Paper: PMC10617773
Source: Rummagene, which extracts columns of genes from supplementary tables. Genes are given as human symbols even where the study used another organism, and not in the table's order.

Column: jci-133-162129-s189.xlsx-ST1_6-Unnamed_1
Caption: Supplemental table 1
Genes (985): AACS, ABCA9, ABCB7, ABCD3, ABCE1, ABCF1, ABCF2, ABCF3, ABR, ACACA, ACAD9, ACADM, ACADS, ACADVL, ACAT1, ACIN1, ACLY, ACO2, ACOT9, ACSF2, ACSL1, ACSL3, ACSL4, ACSL5, ACTA2, ADAR, ADNP, ADRM1, AFG2A, AFG3L2, AHCTF1, AHCY, AHCYL1, AHCYL2, AHSA1, AIFM1, AIMP2, AKAP1, AKR1A1, ALB, ALDH18A1, ALDH1A1, ALDH1A3, ALDH1B1, ALDH9A1, ALDOA, ALDOC, ALG5, ANKFY1, ANKRD17, ANP32B, ANP32D, ANP32E, ANXA7, AP1G1, AP2A1, AP2A2, AP2B1, AP2M1, AP3B1, APAF1, APBB1IP, APOBEC3H, APRT, ARAP1, ARCN1, ARF1, ARF6, ARFGAP2, ARGLU1, ARHGAP30, ARHGDIA, ARHGEF1, ARHGEF10L, ARHGEF6, ARPC1A, ARPC1B, ARPC2, ARRB2, ASCC3, ASNS, ASS1, ATIC, ATL3, ATP13A1, ATP2A1, ATP2B1, ATP6V1A, ATP6V1B1, ATP6V1B2, ATXN2, ATXN2L, BANF1, BAZ1A, BAZ1B, BCAT2, BIRC6, BLK, BLM, BLVRA, BRIX1, BTK, BZW1, C5AR1, CACTIN, CAD, CALR, CAMK2A, CAP1, CAPG, CAPRIN1, CAPZA2, CAPZB, CASP1, CBX3, CC2D1B, CCAR1, CCAR2, CCNT1, CCT3, CCT4, CCT6A, CCT6B, CCT7, CCT8, CDC37, CDC42, CDC73, CDK1, CDK2, CDK3, CELF1, CENPE, CENPV, CFL1, CFL2, CHD4, CHD5, CHD8, CHORDC1, CLIC1, CLIC4, CLINT1, CLPX, CLTC, CMAS, CMPK2, CNBP, CNN3, CNOT1, COPA, COPB1, COPG1, CORO1A, CORO1B, CORO7-PAM16, COTL1, COXFA4, CPS1, CPSF2, CS, CSDE1, CSK, CSNK1A1, CSTB, CTBP2, CTNND1, CTPS2, CUL1, CWC22, CYB5R1, CYFIP2, CYTH4, DAB2, DBT, DCAF13, DCAKD, DCP1A, DDOST, DDX1, DDX17, DDX18, DDX19A, DDX20, DDX21, DDX24, DDX27, DDX39A, DDX39B, DDX3X, DDX3Y, DDX46, DDX47, DDX5, DDX51, DDX54, DDX6, DENND4B, DENND4C, DERL1, DES, DGKZ, DHCR7, DHFR2, DHRS4L2, DHX15, DHX29, DHX30, DHX58, DHX9, DIDO1, DIMT1, DIS3, DLD, DNAJC11, DNM2, DNMT1, DNMT3A, DNMT3B, DNTTIP2, DOCK10, DOCK11, DOCK8, DOK1, DPYSL2, DRG2, DSP, DTX3L, DTYMK, DVL2, DVL3, DYNC1H1, ECPAS, EDC3, EDC4, EEF1A1, EEF1A2, EEF1G, EEF2, EEFSEC, EFHD2, EFTUD2, EHD4, EIF2AK2, EIF2S1, EIF2S2, EIF3A, EIF3B, EIF3C, EIF3D, EIF3G, EIF3H, EIF3I, EIF4A1, EIF4A3, EIF4G1, EIF4G2, EIF5A, EIF5A2, EIF5B, ELAVL1, ELOVL1, ELP1, ELP2, ELP3, ENO1, ENO2, ENO3, EP300, EP400, EPB41L2, ERBIN, ESD, ESF1, ETFA, ETFB, EVL, EWSR1, EXOSC10, EZR, FAM120C, FAR1, FARSB, FASN, FASTKD4, FBL, FBLL1, FEN1, FERMT3, FES, FKBP5, FKBP8, FLII, FMNL1, FMNL2, FMR1, FNDC3A, FNDC3B, FNIP2, FOXK1, FTSJ3, FUBP1, FUS, FXR1, FXR2, FYTTD1, G3BP1, G6PD, GABPA, GAK, GALK1, GANAB, GAPDH, GART, GBP2, GCN1, GDI1, GFM1, GFM2, GFPT1, GFPT2, GIGYF2, GLUD2, GLYR1, GMIP, GMPS, GNA12, GNA13, GNAI1, GNAI2, GNAI3, GNB1, GNB2, GNB4, GNL3, GPATCH8, GSK3A, GSPT1, GSPT2, GTF2I, GTPBP1, GTPBP4, HACD3, HADHA, HADHB, HBS1L, HCFC1, HCK, HCLS1, HDAC1, HDLBP, HELLS, HK2, HLTF, HNRNPA0, HNRNPA1, HNRNPA2B1, HNRNPA3, HNRNPAB, HNRNPC, HNRNPD, HNRNPF, HNRNPH1, HNRNPH2, HNRNPK, HNRNPLL, HNRNPM, HNRNPU, HNRNPUL1, HNRNPUL2, HPGDS, HS1BP3, HSD17B11, HSD17B13, HSD17B4, HSP90AA1, HSP90AB1, HSP90B1, HSPA1A, HSPA1L, HSPA2, HSPA4, HSPA5, HSPA8, HSPA9, HSPH1, HUWE1, IDH2, IDH3G, IFIT2, IGF2BP1, IGF2BP2, IGF2BP3, IKBKB, IKZF1, ILF3, IMMT, IMPDH2, INPP5D, IQGAP1, IQGAP2, IQSEC1, IQSEC2, IQSEC3, IRAK2, JMJD1C, KDELR1, KDELR3, KHDRBS1, KHDRBS3, KHSRP, KIF11, KIF23, KIF3A, KIF3B, KRI1, KRT14, KRT16, KRT18, KRT24, KRT5, KRT6B, KRT75, LAP3, LARP1, LARP4B, LASP1, LBR, LCP1, LDHB, LGALS14, LIG1, LIMA1, LIMD2, LIPA, LMNA, LMNB1, LONP1, LPXN, LRCH3, LRPPRC, LRRC40, LTN1, LUC7L3, LYN, MACF1, MALT1, MAP2K2, MAP2K3, MAP3K20, MARK2, MAT2A, MATR3, MBNL1, MBNL2, MBNL3, MBOAT7, MCCC1, MCM2, MCM3, MCM3AP, MCM4, MCM5, MCM6, MCM7, MED1, MEPCE, MFSD1, MKI67, MNDA, MORC2, MOV10, MPP1, MPST, MRI1, MRPS5, MSH2, MSH6, MSN, MTA1, MTA2, MTA3, MTDH, MTHFD1, MTHFD1L, MVP, MYADM, MYBBP1A, MYCBP2, MYH10, MYH9, MYO1C, MYO1D, MYO1E, MYO1F, MYO1G, MYO5A, MYO9B, NACA, NAMPT, NAT10, NCAPD2, NCAPH, NCF2, NCF4, NCKAP1L, NCOA5, NCOR1, NCOR2, NDUFA9, NEK6, NEMF, NFATC2, NFKB1, NFKB2, NIFK, NISCH, NMD3, NMRAL1, NNT, NOB1, NOL10, NOL9, NOLC1, NOMO1, NONO, NOP2, NOP56, NOP58, NOSIP, NR3C1, NSA2, NSF, NSUN2, NUB1, NUBP2, NUCLEOLIN, NUDC, NUDCD2, NUFIP2, NUMA1, NUP155, NUP188, NUP214, NUP50, NUP98, NVL, NXF1, OAS1, OAS3, OASL, OGDH, OGFR, OGT, OSBPL8, OVGP1, OXCT1, PA2G4, PABPC3, PAICS, PARK7, PARP1, PARP14, PARP3, PARP9, PCBP1, PCBP2, PCBP3, PCCA, PCK2, PCM1, PCNA, PCNT, PDCD11, PDHA1, PDHB, PDLIM5, PEX1, PEX11B, PFAS, PFKL, PFKP, PFN1, PGAM4, PGD, PHB2, PHGDH, PHPT1, PI4KA, PIK3AP1, PIK3R4, PITRM1, PKM, PKN1, PKP1, PLA2G4A, PLCG2, PLEC, PLEK, PLEKHA2, PLEKHM1, PLEKHO2, PLK2, PLS3, PNPT1, POGZ, POLD1, POLDIP2, POLDIP3, POLR2B, POR, PPIG, PPIL2, PPIP5K2, PPP1CA, PPP1CB, PPP1R18, PRDX1, PRDX4, PREP, PRKACA, PRKACB, PRKAR1A, PRKCA, PRKCB, PRKCD, PRKCQ, PRMT1, PRMT5, PRPF3, PRPF31, PRPF40A, PRPF6, PRPF8, PRPS1, PRRC2A, PRRC2C, PSAT1, PSMA5, PSMB10, PSMC1, PSMC2, PSMC5, PSMD14, PSMD3, PSMG2, PTBP1, PTBP2, PTBP3, PTGES3, PTK2B, PTPN6, PTPRC, PUM1, PWP2, PYCR2, PYGB, RAB11A, RAB11B, RAB14, RAB15, RAB1B, RAB3GAP2, RAB5A, RAB5C, RAB8A, RAB8B, RAC1, RACK1, RAD50, RAF1, RALY, RANBP2, RANBP3, RASSF2, RASSF4, RAVER1, RBBP6, RBM10, RBM14, RBM15, RBM22, RBM25, RBM28, RBM39, RBM47, RBMX, RBMXL1, RDX, RELA, RFC1, RHOA, RIF1, RIGI, RIPK1, RNF213, RNH1, RNMT, RNPEP, RPA1, RPAP1, RPL10A, RPL10L, RPL12, RPL13, RPL14, RPL18, RPL18A, RPL19, RPL22, RPL23, RPL23A, RPL24, RPL26, RPL27, RPL27A, RPL28, RPL29, RPL3, RPL30, RPL32, RPL34, RPL36A, RPL37A, RPL38, RPL4, RPL6, RPL7, RPL8, RPLP1, RPN1, RPN2, RPS11, RPS13, RPS14, RPS16, RPS2, RPS20, RPS23, RPS24, RPS25, RPS26, RPS27, RPS28, RPS3, RPS6, RPS6KA1, RPS6KA2, RPS6KA3, RPS7, RPS8, RPSA, RRAGB, RRAGC, RRAGD, RRBP1, RRM1, RSAD2, RSL1D1, RTCB, RUNX1, SACM1L, SAFB2, SAMD9L, SAMM50, SAMTOR, SBNO1, SDAD1, SDHA, SEC16A, SEC23B, SEC23IP, SEC31A, SEC61A1, SENP1, SENP3, SERBP1, SETD2, SF1, SF3A1, SF3B1, SF3B3, SFPQ, SFXN1, SGPL1, SH3GLB1, SHMT1, SHMT2, SLC16A1, SLC25A10, SLC25A22, SLC25A3, SLC25A4, SLC25A5, SLC75A1, SLC7A5, SLFN13, SLFN5, SLK, SLTM, SLU7, SMAD2, SMARCA1, SMARCA4, SMARCA5, SMARCAD1, SMC2, SMC4, SMCHD1, SMN1, SNAP29, SNAP47, SND1, SNIP1, SNRNP200, SNRNP40, SNRNP70, SNRPB, SNRPD3, SNRPN, SNX1, SNX2, SNX5, SOAT1, SON, SPEG, SPEN, SQOR, SQSTM1, SRM, SRP68, SRPRB, SRRM1, SRRM2, SRSF10, SRSF3, SRSF6, SRSF7, SSB, SSR4, SSRP1, ST13, STAP1, STAT1, STAT2, STAT3, STAT5A, STAT5B, STAT6, STK3, STK4, STT3A, STT3B, SUCLA2, SUCLG1, SUCLG2, SUGT1, SUMO1, SUMO3, SUN2, SYK, TAP1, TAP2, TARDBP, TARS2, TAX1BP1, TBC1D15, TBCB, TBK1, TBL3, TCERG1, TCOF1, TECR, TES, TET2, TFRC, TGM2, TGS1, THEMIS2, TIAL1, TIMM50, TIPRL, TKT, TLK1, TLN1, TLN2, TM9SF3, TMED10, TMEM205, TMEM209, TNFAIP2, TNFAIP3, TNS3, TOMM40, TOP2A, TPI1, TPP2, TRA2A, TRA2B, TRAF1, TRAFD1, TRAP1, TRIM25, TRIM28, TRIP12, TRIP13, TRMT2A, TRRAP, TSFM, TSR1, TTF2, TTK, TUBA1A, TUBA1C, TUBA4A, TUBA8, TUBB, TUBB4A, TUBB4B, TUBB6, TUFM, TWF2, U2AF1, U2AF1L4, U2AF2, U2SURP, UBA1, UBA2, UBAP2L, UBE2D1, UBE2Q1, UBN2, UBR2, UBR4, UBR5, UBTF, UFSP2, UHRF1, UPF1, USP10, USP18, USP36, USP4, USP9X, UTP18, UTP4, VASP, VAV1, VCPIP1, VDAC2, VDAC3, VIM, VPS13C, VPS26A, VPS26C, VPS29, VPS4B, VWA5A, VWA8, WAPL, WDFY3, WDFY4, WDHD1, WDR1, WDR3, WDR33, WDR81, WIPI2, WNT3A, XAF1, XPO5, XPOT, XRN1, YLPM1, YTHDF2, YTHDF3, YWHAB, YWHAG, YWHAH, YWHAZ, ZC3H11A, ZC3HAV1, ZEB2, ZFR, ZNFX1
--*--
Task statement:
Count how many lines of the data include the word "table". Your reply should be that number alone.

Output:
2